30 for vertical reflections: (5 over 2)*(3 over 1)
Looks like 5 being the spots of one half of the board (left or right), then place one half of the pieces of the strong side (4/2=2), then 3=5-2 available spots in this half of the board and half of the pieces of the weak side (2/2=1).
30 for horizontal reflections: (5 over 2)*(3 over 1)
Probably 4 being the spots of one half (top or bottom) plus 1 of a2 or d2, with the same reasonment than for vertical reflections.
30 for 180º rotations: (5 over 2)*(3 over 1)

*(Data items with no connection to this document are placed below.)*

MLCL(0:0/12:0/18:1(9Z)/22:0) + PC(10:0/10:0) => CL(10:0/12:0/18:1(9Z)/22:0) + LysoPC(10:0/0:0)
MLCL(0:0/12:0/18:1(9Z)/22:1(11Z)) + PC(10:0/10:0) => CL(10:0/12:0/18:1(9Z)/22:1(11Z)) + LysoPC(10:0/0:0)
MLCL(0:0/12:0/18:1(9Z)/22:1(9Z)) + PC(10:0/10:0) => CL(10:0/12:0/18:1(9Z)/22:1(9Z)) + LysoPC(10:0/0:0)
MLCL(0:0/12:0/18:1(9Z)/24:0) + PC(10:0/10:0) => CL(10:0/12:0/18:1(9Z)/24:0) + LysoPC(10:0/0:0)
MLCL(0:0/12:0/18:1(9Z)/24:1(11Z)) + PC(10:0/10:0) => CL(10:0/12:0/18:1(9Z)/24:1(11Z)) + LysoPC(10:0/0:0)
MLCL(0:0/12:0/18:1(9Z)/24:1(9Z)) + PC(10:0/10:0) => CL(10:0/12:0/18:1(9Z)/24:1(9Z)) + LysoPC(10:0/0:0)
MLCL(0:0/12:0/18:1(9Z)/26:0) + PC(10:0/10:0) => CL(10:0/12:0/18:1(9Z)/26:0) + LysoPC(10:0/0:0)
MLCL(0:0/12:0/18:1(9Z)/26:1(11Z)) + PC(10:0/10:0) => CL(10:0/12:0/18:1(9Z)/26:1(11Z)) + LysoPC(10:0/0:0)
MLCL(0:0/12:0/18:1(9Z)/26:1(9Z)) + PC(10:0/10:0) => CL(10:0/12:0/18:1(9Z)/26:1(9Z)) + LysoPC(10:0/0:0)
MLCL(0:0/12:0/18:1(9Z)/28:0) + PC(10:0/10:0) => CL(10:0/12:0/18:1(9Z)/28:0) + LysoPC(10:0/0:0)
MLCL(0:0/12:0/18:1(9Z)/28:1(11Z)) + PC(10:0/10:0) => CL(10:0/12:0/18:1(9Z)/28:1(11Z)) + LysoPC(10:0/0:0)
MLCL(0:0/12:0/18:1(9Z)/28:1(9Z)) + PC(10:0/10:0) => CL(10:0/12:0/18:1(9Z)/28:1(9Z)) + LysoPC(10:0/0:0)
MLCL(0:0/12:0/18:1(9Z)/30:0) + PC(10:0/10:0) => CL(10:0/12:0/18:1(9Z)/30:0) + LysoPC(10:0/0:0)
MLCL(0:0/12:0/20:0/20:0) + PC(10:0/10:0) => CL(10:0/12:0/20:0/20:0) + LysoPC(10:0/0:0)
MLCL(0:0/12:0/20:0/20:1(11Z)) + PC(10:0/10:0) => CL(10:0/12:0/20:0/20:1(11Z)) + LysoPC(10:0/0:0)
MLCL(0:0/12:0/20:0/20:1(13Z)) + PC(10:0/10:0) => CL(10:0/12:0/20:0/20:1(13Z)) + LysoPC(10:0/0:0)
MLCL(0:0/12:0/20:0/22:0) + PC(10:0/10:0) => CL(10:0/12:0/20:0/22:0) + LysoPC(10:0/0:0)
MLCL(0:0/12:0/20:0/22:1(11Z)) + PC(10:0/10:0) => CL(10:0/12:0/20:0/22:1(11Z)) + LysoPC(10:0/0:0)
MLCL(0:0/12:0/20:0/22:1(9Z)) + PC(10:0/10:0) => CL(10:0/12:0/20:0/22:1(9Z)) + LysoPC(10:0/0:0)
MLCL(0:0/12:0/20:0/24:0) + PC(10:0/10:0) => CL(10:0/12:0/20:0/24:0) + LysoPC(10:0/0:0)
MLCL(0:0/12:0/20:0/24:1(11Z)) + PC(10:0/10:0) => CL(10:0/12:0/20:0/24:1(11Z)) + LysoPC(10:0/0:0)
MLCL(0:0/12:0/20:0/24:1(9Z)) + PC(10:0/10:0) => CL(10:0/12:0/20:0/24:1(9Z)) + LysoPC(10:0/0:0)
MLCL(0:0/12:0/20:0/26:0) + PC(10:0/10:0) => CL(10:0/12:0/20:0/26:0) + LysoPC(10:0/0:0)
MLCL(0:0/12:0/20:0/26:1(11Z)) + PC(10:0/10:0) => CL(10:0/12:0/20:0/26:1(11Z)) + LysoPC(10:0/0:0)
MLCL(0:0/12:0/20:0/26:1(9Z)) + PC(10:0/10:0) => CL(10:0/12:0/20:0/26:1(9Z)) + LysoPC(10:0/0:0)
MLCL(0:0/12:0/20:0/28:0) + PC(10:0/10:0) => CL(10:0/12:0/20:0/28:0) + LysoPC(10:0/0:0)
MLCL(0:0/12:0/20:0/28:1(11Z)) + PC(10:0/10:0) => CL(10:0/12:0/20:0/28:1(11Z)) + LysoPC(10:0/0:0)
MLCL(0:0/12:0/20:0/28:1(9Z)) + PC(10:0/10:0) => CL(10:0/12:0/20:0/28:1(9Z)) + LysoPC(10:0/0:0)
MLCL(0:0/12:0/20:0/30:0) + PC(10:0/10:0) => CL(10:0/12:0/20:0/30:0) + LysoPC(10:0/0:0)
MLCL(0:0/12:0/20:1(11Z)/20:1(11Z)) + PC(10:0/10:0) => CL(10:0/12:0/20:1(11Z)/20:1(11Z)) + LysoPC(10:0/0:0)
MLCL(0:0/12:0/20:1(11Z)/20:1(13Z)) + PC(10:0/10:0) => CL(10:0/12:0/20:1(11Z)/20:1(13Z)) + LysoPC(10:0/0:0)
MLCL(0:0/12:0/20:1(11Z)/22:0) + PC(10:0/10:0) => CL(10:0/12:0/20:1(11Z)/22:0) + LysoPC(10:0/0:0)
MLCL(0:0/12:0/20:1(11Z)/22:1(11Z)) + PC(10:0/10:0) => CL(10:0/12:0/20:1(11Z)/22:1(11Z)) + LysoPC(10:0/0:0)
MLCL(0:0/12:0/20:1(11Z)/22:1(9Z)) + PC(10:0/10:0) => CL(10:0/12:0/20:1(11Z)/22:1(9Z)) + LysoPC(10:0/0:0)
MLCL(0:0/12:0/20:1(11Z)/24:0) + PC(10:0/10:0) => CL(10:0/12:0/20:1(11Z)/24:0) + LysoPC(10:0/0:0)
MLCL(0:0/12:0/20:1(11Z)/24:1(11Z)) + PC(10:0/10:0) => CL(10:0/12:0/20:1(11Z)/24:1(11Z)) + LysoPC(10:0/0:0)
MLCL(0:0/12:0/20:1(11Z)/24:1(9Z)) + PC(10:0/10:0) => CL(10:0/12:0/20:1(11Z)/24:1(9Z)) + LysoPC(10:0/0:0)
MLCL(0:0/12:0/20:1(11Z)/26:0) + PC(10:0/10:0) => CL(10:0/12:0/20:1(11Z)/26:0) + LysoPC(10:0/0:0)
MLCL(0:0/12:0/20:1(11Z)/26:1(11Z)) + PC(10:0/10:0) => CL(10:0/12:0/20:1(11Z)/26:1(11Z)) + LysoPC(10:0/0:0)
MLCL(0:0/12:0/20:1(11Z)/26:1(9Z)) + PC(10:0/10:0) => CL(10:0/12:0/20:1(11Z)/26:1(9Z)) + LysoPC(10:0/0:0)
MLCL(0:0/12:0/20:1(11Z)/28:0) + PC(10:0/10:0) => CL(10:0/12:0/20:1(11Z)/28:0) + LysoPC(10:0/0:0)
MLCL(0:0/12:0/20:1(11Z)/28:1(11Z)) + PC(10:0/10:0) => CL(10:0/12:0/20:1(11Z)/28:1(11Z)) + LysoPC(10:0/0:0)
MLCL(0:0/12:0/20:1(11Z)/28:1(9Z)) + PC(10:0/10:0) => CL(10:0/12:0/20:1(11Z)/28:1(9Z)) + LysoPC(10:0/0:0)
MLCL(0:0/12:0/20:1(11Z)/30:0) + PC(10:0/10:0) => CL(10:0/12:0/20:1(11Z)/30:0) + LysoPC(10:0/0:0)
MLCL(0:0/12:0/20:1(13Z)/20:1(11Z)) + PC(10:0/10:0) => CL(10:0/12:0/20:1(13Z)/20:1(11Z)) + LysoPC(10:0/0:0)
MLCL(0:0/12:0/20:1(13Z)/20:1(13Z)) + PC(10:0/10:0) => CL(10:0/12:0/20:1(13Z)/20:1(13Z)) + LysoPC(10:0/0:0)
MLCL(0:0/12:0/20:1(13Z)/22:0) + PC(10:0/10:0) => CL(10:0/12:0/20:1(13Z)/22:0) + LysoPC(10:0/0:0)
MLCL(0:0/12:0/20:1(13Z)/22:1(11Z)) + PC(10:0/10:0) => CL(10:0/12:0/20:1(13Z)/22:1(11Z)) + LysoPC(10:0/0:0)
MLCL(0:0/12:0/20:1(13Z)/22:1(9Z)) + PC(10:0/10:0) => CL(10:0/12:0/20:1(13Z)/22:1(9Z)) + LysoPC(10:0/0:0)
MLCL(0:0/12:0/20:1(13Z)/24:0) + PC(10:0/10:0) => CL(10:0/12:0/20:1(13Z)/24:0) + LysoPC(10:0/0:0)
MLCL(0:0/12:0/20:1(13Z)/24:1(11Z)) + PC(10:0/10:0) => CL(10:0/12:0/20:1(13Z)/24:1(11Z)) + LysoPC(10:0/0:0)
MLCL(0:0/12:0/20:1(13Z)/24:1(9Z)) + PC(10:0/10:0) => CL(10:0/12:0/20:1(13Z)/24:1(9Z)) + LysoPC(10:0/0:0)
MLCL(0:0/12:0/20:1(13Z)/26:0) + PC(10:0/10:0) => CL(10:0/12:0/20:1(13Z)/26:0) + LysoPC(10:0/0:0)
MLCL(0:0/12:0/20:1(13Z)/26:1(11Z)) + PC(10:0/10:0) => CL(10:0/12:0/20:1(13Z)/26:1(11Z)) + LysoPC(10:0/0:0)
MLCL(0:0/12:0/20:1(13Z)/26:1(9Z)) + PC(10:0/10:0) => CL(10:0/12:0/20:1(13Z)/26:1(9Z)) + LysoPC(10:0/0:0)
MLCL(0:0/12:0/20:1(13Z)/28:0) + PC(10:0/10:0) => CL(10:0/12:0/20:1(13Z)/28:0) + LysoPC(10:0/0:0)
MLCL(0:0/12:0/20:1(13Z)/28:1(11Z)) + PC(10:0/10:0) => CL(10:0/12:0/20:1(13Z)/28:1(11Z)) + LysoPC(10:0/0:0)
MLCL(0:0/12:0/20:1(13Z)/28:1(9Z)) + PC(10:0/10:0) => CL(10:0/12:0/20:1(13Z)/28:1(9Z)) + LysoPC(10:0/0:0)
MLCL(0:0/12:0/20:1(13Z)/30:0) + PC(10:0/10:0) => CL(10:0/12:0/20:1(13Z)/30:0) + LysoPC(10:0/0:0)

I could not understand why.------------
Inspired by the same thread than before, I asked the IA to apply the cycle index polynomial, which I also do not fully understand:
Code: Select all
Klein's group V4 (or C2 × C2) and order |G| = 4 according to the IA.
Identity: 10 fixed nodes.
10 cycles of length 1 (f_1;10)
Vertical reflections: swap left and right (a↔d and b↔c). 5 pairs (a1,d1), (b1,c1), (a2,d2), (a3,d3), (b3,c3).
5 cycles of length 2 (f_2;5)
Horizontal reflections: swap bottom and top (1↔3). 4 pairs (a1,a3), (b1,b3), (c1,c3), (d1,d3); plus 2 fixed nodes a2 and d2.
4 cycles of length 2 (f_2;4) and 2 cycles of length 1 (f_1;2), which result in (f_2;4)*(f_1;2)
180º rotation: the composition of both reflections. 5 pairs (a1,d3), (b1,c3), (c1,b3), (d1,a3), (a2,d2)
5 cycles of length 2 (f_2;5)
Polynomial:
Z(G) = (1/4) * [(f_1;10) + (f_2;5) + (f_2;4)*(f_1;2) + (f_2;5)]
Z(G) = (1/4) * [(f_1;10) + 2*(f_2;5) + (f_2;4)*(f_1;2)]Code: Select all
Z(G) = (1/4) * [(e+S+w)^10 + 2*(e^2+S^2+w^2)^5 + (e^2+S^2+w^2)^4 * (e+S+w)^2]------------
I took some time to dig into the game without software analysis, i.e. without downloading the Ludii app, which in practice means that anyone who learns the game in five minutes by his/her own will get better strategies than me in some hours, such is life.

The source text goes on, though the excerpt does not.